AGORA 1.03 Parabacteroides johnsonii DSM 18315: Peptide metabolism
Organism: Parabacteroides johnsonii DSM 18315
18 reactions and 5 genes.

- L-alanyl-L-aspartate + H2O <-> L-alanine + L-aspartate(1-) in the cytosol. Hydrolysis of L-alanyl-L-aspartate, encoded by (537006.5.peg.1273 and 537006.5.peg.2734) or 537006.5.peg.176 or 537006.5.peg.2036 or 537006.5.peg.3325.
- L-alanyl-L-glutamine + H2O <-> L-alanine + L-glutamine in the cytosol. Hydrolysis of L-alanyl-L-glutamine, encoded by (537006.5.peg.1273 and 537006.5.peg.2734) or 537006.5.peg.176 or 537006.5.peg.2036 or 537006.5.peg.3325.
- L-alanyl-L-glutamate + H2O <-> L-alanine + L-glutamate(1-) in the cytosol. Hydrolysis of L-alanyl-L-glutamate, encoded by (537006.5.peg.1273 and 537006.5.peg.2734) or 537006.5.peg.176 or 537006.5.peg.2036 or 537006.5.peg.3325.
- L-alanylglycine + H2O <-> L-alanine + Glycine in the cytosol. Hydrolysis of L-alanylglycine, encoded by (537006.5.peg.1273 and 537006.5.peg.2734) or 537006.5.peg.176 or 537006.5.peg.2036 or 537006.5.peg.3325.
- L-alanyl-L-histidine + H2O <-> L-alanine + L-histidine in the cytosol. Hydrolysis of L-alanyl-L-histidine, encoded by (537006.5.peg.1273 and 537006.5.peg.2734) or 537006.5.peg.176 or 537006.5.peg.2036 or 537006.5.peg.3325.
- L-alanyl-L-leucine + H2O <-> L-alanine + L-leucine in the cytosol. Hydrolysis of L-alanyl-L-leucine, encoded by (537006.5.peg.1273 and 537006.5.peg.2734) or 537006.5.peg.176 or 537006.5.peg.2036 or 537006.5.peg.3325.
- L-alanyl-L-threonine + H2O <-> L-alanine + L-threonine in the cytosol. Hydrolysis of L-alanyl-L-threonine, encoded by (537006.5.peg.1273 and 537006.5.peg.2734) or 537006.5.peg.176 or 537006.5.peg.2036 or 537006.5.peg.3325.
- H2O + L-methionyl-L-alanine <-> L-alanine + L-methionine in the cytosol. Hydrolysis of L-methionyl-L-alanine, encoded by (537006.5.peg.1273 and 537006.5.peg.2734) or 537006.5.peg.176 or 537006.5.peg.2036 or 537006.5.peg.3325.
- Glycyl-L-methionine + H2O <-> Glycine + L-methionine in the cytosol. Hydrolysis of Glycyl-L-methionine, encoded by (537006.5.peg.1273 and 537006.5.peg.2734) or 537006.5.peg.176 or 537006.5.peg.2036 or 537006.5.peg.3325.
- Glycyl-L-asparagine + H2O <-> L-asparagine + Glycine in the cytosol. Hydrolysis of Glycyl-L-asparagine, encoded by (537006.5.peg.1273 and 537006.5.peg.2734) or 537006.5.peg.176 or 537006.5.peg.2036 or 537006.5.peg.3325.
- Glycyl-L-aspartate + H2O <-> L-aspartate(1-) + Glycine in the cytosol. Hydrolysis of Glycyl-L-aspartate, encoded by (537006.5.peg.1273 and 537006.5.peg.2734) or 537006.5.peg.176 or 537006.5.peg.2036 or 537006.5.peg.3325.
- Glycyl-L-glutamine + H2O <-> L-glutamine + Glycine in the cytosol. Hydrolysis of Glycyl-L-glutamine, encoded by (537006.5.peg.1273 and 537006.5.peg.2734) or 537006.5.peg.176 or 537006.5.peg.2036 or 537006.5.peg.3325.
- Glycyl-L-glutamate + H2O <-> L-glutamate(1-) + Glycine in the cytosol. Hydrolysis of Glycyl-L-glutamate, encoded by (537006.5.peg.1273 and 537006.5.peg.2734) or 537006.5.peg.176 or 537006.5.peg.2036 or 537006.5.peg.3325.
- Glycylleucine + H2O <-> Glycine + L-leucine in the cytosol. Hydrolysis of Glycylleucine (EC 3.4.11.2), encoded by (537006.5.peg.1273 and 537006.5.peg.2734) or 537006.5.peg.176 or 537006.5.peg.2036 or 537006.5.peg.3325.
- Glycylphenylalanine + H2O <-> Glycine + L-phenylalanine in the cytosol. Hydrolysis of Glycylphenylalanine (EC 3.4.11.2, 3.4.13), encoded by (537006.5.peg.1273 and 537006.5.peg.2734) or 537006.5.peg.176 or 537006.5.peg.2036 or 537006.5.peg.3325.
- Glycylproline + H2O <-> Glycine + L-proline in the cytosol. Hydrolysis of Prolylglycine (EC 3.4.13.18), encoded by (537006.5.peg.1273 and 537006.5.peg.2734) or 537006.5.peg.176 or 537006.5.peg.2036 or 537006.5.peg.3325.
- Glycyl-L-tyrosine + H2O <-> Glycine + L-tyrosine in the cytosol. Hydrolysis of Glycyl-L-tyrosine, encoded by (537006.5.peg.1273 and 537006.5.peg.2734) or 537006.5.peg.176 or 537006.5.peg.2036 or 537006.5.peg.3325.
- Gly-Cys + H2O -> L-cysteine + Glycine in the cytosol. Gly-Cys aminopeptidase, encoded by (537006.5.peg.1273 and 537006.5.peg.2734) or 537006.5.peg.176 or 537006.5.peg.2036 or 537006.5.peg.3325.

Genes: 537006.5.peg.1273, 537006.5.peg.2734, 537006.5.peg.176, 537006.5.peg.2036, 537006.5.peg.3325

--*--

* Exercise objective *
Write out again, exactly, the lines from the one holding "- Glycyl-L-tyrosine +" through the end of the listing, with both ends included.

* Answer below *
- Glycyl-L-tyrosine + H2O <-> Glycine + L-tyrosine in the cytosol. Hydrolysis of Glycyl-L-tyrosine, encoded by (537006.5.peg.1273 and 537006.5.peg.2734) or 537006.5.peg.176 or 537006.5.peg.2036 or 537006.5.peg.3325.
- Gly-Cys + H2O -> L-cysteine + Glycine in the cytosol. Gly-Cys aminopeptidase, encoded by (537006.5.peg.1273 and 537006.5.peg.2734) or 537006.5.peg.176 or 537006.5.peg.2036 or 537006.5.peg.3325.

Genes: 537006.5.peg.1273, 537006.5.peg.2734, 537006.5.peg.176, 537006.5.peg.2036, 537006.5.peg.3325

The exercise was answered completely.